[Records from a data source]
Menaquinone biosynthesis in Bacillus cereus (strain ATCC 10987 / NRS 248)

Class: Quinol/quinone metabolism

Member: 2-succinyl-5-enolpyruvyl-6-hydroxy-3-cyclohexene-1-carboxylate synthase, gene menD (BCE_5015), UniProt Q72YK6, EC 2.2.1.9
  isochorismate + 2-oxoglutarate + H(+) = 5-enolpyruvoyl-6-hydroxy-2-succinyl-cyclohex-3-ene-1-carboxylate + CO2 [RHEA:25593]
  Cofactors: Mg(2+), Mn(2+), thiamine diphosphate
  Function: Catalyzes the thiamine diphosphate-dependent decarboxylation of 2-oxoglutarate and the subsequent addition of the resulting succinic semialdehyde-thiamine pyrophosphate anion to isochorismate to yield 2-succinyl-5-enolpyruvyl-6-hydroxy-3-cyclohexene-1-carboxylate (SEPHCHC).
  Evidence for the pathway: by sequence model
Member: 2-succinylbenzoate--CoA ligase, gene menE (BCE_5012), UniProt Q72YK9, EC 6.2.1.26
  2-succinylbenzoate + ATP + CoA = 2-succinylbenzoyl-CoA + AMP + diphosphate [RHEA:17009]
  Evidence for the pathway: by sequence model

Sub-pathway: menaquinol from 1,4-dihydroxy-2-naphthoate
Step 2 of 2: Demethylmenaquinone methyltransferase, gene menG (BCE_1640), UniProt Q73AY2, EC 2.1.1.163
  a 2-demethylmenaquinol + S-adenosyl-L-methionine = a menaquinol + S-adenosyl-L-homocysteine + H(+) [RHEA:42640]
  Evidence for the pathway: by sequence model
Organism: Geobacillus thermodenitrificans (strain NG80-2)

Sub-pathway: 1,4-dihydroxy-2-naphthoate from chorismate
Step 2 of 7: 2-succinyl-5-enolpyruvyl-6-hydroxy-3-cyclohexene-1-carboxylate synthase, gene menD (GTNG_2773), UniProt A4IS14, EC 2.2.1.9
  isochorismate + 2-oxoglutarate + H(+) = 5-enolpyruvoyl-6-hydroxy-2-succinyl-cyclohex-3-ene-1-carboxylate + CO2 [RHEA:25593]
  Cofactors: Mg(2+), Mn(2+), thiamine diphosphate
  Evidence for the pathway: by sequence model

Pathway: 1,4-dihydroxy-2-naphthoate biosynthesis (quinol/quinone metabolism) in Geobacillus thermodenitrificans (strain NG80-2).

...

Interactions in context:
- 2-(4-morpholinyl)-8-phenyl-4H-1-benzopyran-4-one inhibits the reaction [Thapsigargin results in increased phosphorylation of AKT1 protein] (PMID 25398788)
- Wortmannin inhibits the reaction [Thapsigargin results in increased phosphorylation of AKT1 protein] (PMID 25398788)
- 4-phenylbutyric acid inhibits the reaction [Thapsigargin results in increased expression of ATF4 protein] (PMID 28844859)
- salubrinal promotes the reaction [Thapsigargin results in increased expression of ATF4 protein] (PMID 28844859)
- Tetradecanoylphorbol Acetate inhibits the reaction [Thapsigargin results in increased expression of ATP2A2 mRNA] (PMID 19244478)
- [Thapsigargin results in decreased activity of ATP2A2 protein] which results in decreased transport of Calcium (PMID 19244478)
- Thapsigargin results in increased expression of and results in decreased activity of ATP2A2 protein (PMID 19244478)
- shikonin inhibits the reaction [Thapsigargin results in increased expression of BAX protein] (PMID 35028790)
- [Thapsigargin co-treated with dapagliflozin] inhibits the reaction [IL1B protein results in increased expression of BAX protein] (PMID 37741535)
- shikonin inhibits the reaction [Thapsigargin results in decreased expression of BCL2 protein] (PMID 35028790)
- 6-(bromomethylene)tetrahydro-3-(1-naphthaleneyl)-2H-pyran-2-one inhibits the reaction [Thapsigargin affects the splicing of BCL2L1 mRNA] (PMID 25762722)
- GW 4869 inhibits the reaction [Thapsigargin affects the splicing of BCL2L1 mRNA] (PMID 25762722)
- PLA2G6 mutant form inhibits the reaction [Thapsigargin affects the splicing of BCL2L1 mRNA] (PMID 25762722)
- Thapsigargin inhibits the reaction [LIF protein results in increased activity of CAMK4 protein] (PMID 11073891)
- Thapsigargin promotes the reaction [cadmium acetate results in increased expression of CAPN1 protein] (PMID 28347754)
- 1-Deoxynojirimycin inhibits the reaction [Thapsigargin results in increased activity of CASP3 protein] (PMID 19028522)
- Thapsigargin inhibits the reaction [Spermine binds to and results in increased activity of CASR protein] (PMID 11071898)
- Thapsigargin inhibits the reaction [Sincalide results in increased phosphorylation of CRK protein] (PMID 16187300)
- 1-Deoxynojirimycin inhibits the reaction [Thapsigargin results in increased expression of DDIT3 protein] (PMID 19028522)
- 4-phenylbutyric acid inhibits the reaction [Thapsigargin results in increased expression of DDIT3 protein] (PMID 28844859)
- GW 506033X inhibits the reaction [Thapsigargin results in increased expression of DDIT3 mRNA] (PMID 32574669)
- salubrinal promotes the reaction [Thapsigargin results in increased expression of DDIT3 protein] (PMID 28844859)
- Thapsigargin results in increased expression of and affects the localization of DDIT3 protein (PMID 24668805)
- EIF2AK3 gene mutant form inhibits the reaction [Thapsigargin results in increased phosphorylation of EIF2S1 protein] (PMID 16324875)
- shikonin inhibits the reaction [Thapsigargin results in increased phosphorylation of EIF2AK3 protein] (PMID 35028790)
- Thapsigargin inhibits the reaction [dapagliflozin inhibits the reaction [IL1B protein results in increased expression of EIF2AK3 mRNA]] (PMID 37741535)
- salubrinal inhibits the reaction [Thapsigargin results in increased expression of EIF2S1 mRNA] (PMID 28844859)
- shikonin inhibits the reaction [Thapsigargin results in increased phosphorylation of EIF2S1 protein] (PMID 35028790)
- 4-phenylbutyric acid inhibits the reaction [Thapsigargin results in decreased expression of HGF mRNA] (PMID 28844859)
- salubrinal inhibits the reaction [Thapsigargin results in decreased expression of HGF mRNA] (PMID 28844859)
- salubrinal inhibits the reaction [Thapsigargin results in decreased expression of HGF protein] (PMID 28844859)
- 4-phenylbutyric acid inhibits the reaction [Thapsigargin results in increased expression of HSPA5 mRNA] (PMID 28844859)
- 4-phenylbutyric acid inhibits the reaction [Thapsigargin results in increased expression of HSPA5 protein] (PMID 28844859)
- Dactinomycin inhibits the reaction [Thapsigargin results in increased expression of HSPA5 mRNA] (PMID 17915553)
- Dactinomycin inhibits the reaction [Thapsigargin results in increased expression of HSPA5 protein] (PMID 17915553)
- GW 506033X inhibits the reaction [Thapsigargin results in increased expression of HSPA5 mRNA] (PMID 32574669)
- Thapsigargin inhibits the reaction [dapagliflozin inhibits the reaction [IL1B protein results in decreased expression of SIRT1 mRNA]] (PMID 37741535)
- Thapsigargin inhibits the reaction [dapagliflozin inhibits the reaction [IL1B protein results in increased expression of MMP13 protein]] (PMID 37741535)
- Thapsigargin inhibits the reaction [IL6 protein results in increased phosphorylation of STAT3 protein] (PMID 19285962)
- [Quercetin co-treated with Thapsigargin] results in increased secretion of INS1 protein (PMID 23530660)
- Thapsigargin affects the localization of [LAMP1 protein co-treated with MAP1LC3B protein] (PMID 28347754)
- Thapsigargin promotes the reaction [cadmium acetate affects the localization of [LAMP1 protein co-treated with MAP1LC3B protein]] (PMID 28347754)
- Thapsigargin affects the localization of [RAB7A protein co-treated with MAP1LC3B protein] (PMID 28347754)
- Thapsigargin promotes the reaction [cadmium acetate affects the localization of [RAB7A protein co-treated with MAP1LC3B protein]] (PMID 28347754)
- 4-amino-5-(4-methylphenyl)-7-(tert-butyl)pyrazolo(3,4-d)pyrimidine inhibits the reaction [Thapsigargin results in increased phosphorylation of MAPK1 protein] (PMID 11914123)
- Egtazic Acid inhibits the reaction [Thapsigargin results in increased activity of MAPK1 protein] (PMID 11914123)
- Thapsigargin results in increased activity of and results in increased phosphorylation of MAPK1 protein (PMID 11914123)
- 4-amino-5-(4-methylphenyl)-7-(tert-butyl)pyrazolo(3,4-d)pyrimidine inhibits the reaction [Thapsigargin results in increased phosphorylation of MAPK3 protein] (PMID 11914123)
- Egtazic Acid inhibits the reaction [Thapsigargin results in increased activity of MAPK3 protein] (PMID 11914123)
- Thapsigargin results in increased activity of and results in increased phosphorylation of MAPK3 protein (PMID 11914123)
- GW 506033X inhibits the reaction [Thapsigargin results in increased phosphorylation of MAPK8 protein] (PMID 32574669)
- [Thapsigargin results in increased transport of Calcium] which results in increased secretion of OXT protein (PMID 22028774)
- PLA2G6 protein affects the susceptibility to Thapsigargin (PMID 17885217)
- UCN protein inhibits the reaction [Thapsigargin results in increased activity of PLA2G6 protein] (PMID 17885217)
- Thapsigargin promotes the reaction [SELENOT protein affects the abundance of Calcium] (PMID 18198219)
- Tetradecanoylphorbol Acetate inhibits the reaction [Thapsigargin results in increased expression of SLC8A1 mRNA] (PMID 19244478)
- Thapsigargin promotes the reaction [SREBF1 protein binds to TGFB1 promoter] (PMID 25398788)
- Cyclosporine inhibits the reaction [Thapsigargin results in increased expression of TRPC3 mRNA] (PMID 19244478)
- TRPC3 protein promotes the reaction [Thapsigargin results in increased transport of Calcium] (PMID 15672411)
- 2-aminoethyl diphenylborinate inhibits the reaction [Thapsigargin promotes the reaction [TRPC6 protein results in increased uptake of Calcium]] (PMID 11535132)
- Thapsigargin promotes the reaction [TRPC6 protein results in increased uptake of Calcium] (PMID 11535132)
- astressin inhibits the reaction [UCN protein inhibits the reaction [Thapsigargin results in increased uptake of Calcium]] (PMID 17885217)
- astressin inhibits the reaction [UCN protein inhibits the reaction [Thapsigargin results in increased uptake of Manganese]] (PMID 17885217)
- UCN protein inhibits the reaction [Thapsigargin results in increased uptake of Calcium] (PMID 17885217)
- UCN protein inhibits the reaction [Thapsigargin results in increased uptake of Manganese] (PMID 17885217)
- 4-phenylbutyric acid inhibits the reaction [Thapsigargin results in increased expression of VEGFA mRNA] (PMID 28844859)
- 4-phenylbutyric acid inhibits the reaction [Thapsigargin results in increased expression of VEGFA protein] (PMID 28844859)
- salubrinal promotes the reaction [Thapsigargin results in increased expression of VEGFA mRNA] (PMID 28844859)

* * *

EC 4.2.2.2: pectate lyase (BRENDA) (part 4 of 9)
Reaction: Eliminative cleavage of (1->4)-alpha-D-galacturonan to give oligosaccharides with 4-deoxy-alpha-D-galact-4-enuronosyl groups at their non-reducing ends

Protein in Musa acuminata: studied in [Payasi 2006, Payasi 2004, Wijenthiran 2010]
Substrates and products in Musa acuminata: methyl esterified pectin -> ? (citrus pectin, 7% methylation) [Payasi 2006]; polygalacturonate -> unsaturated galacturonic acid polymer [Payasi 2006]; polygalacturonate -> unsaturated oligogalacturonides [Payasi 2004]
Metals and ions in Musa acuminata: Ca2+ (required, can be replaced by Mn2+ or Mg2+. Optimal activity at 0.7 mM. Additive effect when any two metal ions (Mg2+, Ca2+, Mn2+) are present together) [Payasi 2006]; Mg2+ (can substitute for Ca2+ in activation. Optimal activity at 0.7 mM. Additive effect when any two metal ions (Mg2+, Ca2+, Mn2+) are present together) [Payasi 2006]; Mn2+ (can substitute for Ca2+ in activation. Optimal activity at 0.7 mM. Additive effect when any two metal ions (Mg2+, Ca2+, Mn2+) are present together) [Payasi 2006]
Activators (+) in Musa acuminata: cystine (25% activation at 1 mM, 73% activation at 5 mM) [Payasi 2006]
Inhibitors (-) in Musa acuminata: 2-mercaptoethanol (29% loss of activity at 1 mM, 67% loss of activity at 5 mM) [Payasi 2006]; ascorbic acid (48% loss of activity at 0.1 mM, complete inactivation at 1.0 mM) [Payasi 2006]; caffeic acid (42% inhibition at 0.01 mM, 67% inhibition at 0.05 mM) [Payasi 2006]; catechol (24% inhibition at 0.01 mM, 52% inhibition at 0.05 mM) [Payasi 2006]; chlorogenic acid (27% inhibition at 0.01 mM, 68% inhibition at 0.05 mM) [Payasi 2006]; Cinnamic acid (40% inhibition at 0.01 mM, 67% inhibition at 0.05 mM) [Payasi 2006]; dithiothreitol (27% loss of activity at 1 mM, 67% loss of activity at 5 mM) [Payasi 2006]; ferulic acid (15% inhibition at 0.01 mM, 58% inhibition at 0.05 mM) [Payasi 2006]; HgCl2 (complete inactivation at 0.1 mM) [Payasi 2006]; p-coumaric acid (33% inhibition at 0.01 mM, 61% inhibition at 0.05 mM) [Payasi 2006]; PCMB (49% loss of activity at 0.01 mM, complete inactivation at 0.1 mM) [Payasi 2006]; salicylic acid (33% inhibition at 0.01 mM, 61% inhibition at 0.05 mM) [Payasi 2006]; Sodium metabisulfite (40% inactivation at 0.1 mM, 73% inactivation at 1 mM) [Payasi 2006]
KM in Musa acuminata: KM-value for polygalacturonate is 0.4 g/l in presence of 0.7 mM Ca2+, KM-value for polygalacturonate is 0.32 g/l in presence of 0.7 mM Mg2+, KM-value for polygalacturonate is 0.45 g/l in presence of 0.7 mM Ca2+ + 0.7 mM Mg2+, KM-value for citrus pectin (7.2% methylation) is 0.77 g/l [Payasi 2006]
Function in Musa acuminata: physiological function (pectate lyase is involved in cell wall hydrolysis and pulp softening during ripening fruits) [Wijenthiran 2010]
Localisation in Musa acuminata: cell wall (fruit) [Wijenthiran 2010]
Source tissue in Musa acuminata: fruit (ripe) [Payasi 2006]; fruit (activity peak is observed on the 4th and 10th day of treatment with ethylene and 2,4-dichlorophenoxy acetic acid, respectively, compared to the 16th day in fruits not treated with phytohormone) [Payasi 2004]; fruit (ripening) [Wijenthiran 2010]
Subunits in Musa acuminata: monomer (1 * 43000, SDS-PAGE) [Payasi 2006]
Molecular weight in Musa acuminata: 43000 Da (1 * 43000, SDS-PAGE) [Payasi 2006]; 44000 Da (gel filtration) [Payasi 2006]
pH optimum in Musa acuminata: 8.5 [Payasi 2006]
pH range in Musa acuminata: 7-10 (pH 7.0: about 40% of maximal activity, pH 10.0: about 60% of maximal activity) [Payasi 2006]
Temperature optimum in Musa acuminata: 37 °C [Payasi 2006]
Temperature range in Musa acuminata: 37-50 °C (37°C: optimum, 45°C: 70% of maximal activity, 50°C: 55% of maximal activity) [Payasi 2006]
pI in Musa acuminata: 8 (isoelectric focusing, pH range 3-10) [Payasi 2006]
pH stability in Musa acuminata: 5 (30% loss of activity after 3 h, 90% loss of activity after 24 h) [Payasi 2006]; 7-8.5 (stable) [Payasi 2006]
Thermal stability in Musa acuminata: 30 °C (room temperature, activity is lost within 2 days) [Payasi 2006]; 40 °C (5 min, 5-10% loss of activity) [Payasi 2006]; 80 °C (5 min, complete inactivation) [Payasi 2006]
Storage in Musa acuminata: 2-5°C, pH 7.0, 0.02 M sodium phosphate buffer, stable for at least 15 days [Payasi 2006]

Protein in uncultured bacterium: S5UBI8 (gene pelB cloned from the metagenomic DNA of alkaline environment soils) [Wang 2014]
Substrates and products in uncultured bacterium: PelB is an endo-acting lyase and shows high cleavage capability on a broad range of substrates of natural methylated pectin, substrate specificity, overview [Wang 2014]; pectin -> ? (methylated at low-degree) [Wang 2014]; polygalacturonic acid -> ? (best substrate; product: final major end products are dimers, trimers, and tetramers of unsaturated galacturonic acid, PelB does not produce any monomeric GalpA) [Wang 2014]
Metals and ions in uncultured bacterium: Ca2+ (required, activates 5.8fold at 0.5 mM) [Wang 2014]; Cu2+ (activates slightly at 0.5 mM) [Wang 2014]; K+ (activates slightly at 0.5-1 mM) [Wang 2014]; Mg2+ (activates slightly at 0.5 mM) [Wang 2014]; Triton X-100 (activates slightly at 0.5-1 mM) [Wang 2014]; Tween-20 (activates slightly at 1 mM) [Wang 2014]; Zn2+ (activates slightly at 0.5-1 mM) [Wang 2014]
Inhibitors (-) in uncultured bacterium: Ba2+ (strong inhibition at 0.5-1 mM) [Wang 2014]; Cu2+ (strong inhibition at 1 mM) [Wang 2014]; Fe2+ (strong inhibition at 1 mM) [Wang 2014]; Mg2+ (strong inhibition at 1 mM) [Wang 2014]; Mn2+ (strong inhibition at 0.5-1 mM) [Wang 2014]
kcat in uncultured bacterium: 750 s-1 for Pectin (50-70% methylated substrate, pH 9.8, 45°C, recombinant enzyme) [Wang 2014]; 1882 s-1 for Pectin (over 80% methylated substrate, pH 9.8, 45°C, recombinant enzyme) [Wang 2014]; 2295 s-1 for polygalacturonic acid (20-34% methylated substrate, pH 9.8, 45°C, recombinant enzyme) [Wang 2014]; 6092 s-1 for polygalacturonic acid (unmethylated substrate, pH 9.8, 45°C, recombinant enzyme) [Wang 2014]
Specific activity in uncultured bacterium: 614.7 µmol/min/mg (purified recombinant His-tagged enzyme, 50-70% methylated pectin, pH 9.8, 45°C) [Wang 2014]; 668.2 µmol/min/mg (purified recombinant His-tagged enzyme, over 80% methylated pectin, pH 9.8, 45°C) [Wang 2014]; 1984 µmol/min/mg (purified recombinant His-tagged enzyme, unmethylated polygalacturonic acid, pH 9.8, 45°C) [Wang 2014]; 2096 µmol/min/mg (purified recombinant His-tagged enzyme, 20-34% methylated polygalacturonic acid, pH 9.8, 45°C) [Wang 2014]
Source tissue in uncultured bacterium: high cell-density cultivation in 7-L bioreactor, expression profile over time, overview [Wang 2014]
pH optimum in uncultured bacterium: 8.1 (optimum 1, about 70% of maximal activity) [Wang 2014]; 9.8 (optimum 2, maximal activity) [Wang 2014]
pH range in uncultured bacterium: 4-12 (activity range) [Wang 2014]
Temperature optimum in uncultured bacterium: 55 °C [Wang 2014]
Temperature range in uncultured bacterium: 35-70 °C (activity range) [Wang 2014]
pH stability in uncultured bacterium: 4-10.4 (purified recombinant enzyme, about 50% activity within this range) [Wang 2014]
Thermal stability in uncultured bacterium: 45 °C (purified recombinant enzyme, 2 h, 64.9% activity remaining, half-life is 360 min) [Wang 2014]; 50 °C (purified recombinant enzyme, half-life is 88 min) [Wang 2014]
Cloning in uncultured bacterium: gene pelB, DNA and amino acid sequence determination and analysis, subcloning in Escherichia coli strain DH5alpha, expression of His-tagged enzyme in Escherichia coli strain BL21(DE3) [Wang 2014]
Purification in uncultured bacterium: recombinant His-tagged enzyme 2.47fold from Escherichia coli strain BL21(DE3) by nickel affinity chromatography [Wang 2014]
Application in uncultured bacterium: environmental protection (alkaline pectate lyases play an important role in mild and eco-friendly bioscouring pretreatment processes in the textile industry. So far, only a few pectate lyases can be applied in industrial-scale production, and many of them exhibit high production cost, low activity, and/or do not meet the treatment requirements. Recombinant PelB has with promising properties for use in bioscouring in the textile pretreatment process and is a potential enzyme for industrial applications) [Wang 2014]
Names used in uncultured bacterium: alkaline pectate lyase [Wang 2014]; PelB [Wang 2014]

#### EXERCISE DETAILS
What is needed is an exact copy of the lines above, from the one containing "pH range in Musa" through the one containing "Inhibitors (-) in uncultured", with nothing added.

#### SOLUTION
pH range in Musa acuminata: 7-10 (pH 7.0: about 40% of maximal activity, pH 10.0: about 60% of maximal activity) [Payasi 2006]
Temperature optimum in Musa acuminata: 37 °C [Payasi 2006]
Temperature range in Musa acuminata: 37-50 °C (37°C: optimum, 45°C: 70% of maximal activity, 50°C: 55% of maximal activity) [Payasi 2006]
pI in Musa acuminata: 8 (isoelectric focusing, pH range 3-10) [Payasi 2006]
pH stability in Musa acuminata: 5 (30% loss of activity after 3 h, 90% loss of activity after 24 h) [Payasi 2006]; 7-8.5 (stable) [Payasi 2006]
Thermal stability in Musa acuminata: 30 °C (room temperature, activity is lost within 2 days) [Payasi 2006]; 40 °C (5 min, 5-10% loss of activity) [Payasi 2006]; 80 °C (5 min, complete inactivation) [Payasi 2006]
Storage in Musa acuminata: 2-5°C, pH 7.0, 0.02 M sodium phosphate buffer, stable for at least 15 days [Payasi 2006]

Protein in uncultured bacterium: S5UBI8 (gene pelB cloned from the metagenomic DNA of alkaline environment soils) [Wang 2014]
Substrates and products in uncultured bacterium: PelB is an endo-acting lyase and shows high cleavage capability on a broad range of substrates of natural methylated pectin, substrate specificity, overview [Wang 2014]; pectin -> ? (methylated at low-degree) [Wang 2014]; polygalacturonic acid -> ? (best substrate; product: final major end products are dimers, trimers, and tetramers of unsaturated galacturonic acid, PelB does not produce any monomeric GalpA) [Wang 2014]
Metals and ions in uncultured bacterium: Ca2+ (required, activates 5.8fold at 0.5 mM) [Wang 2014]; Cu2+ (activates slightly at 0.5 mM) [Wang 2014]; K+ (activates slightly at 0.5-1 mM) [Wang 2014]; Mg2+ (activates slightly at 0.5 mM) [Wang 2014]; Triton X-100 (activates slightly at 0.5-1 mM) [Wang 2014]; Tween-20 (activates slightly at 1 mM) [Wang 2014]; Zn2+ (activates slightly at 0.5-1 mM) [Wang 2014]
Inhibitors (-) in uncultured bacterium: Ba2+ (strong inhibition at 0.5-1 mM) [Wang 2014]; Cu2+ (strong inhibition at 1 mM) [Wang 2014]; Fe2+ (strong inhibition at 1 mM) [Wang 2014]; Mg2+ (strong inhibition at 1 mM) [Wang 2014]; Mn2+ (strong inhibition at 0.5-1 mM) [Wang 2014]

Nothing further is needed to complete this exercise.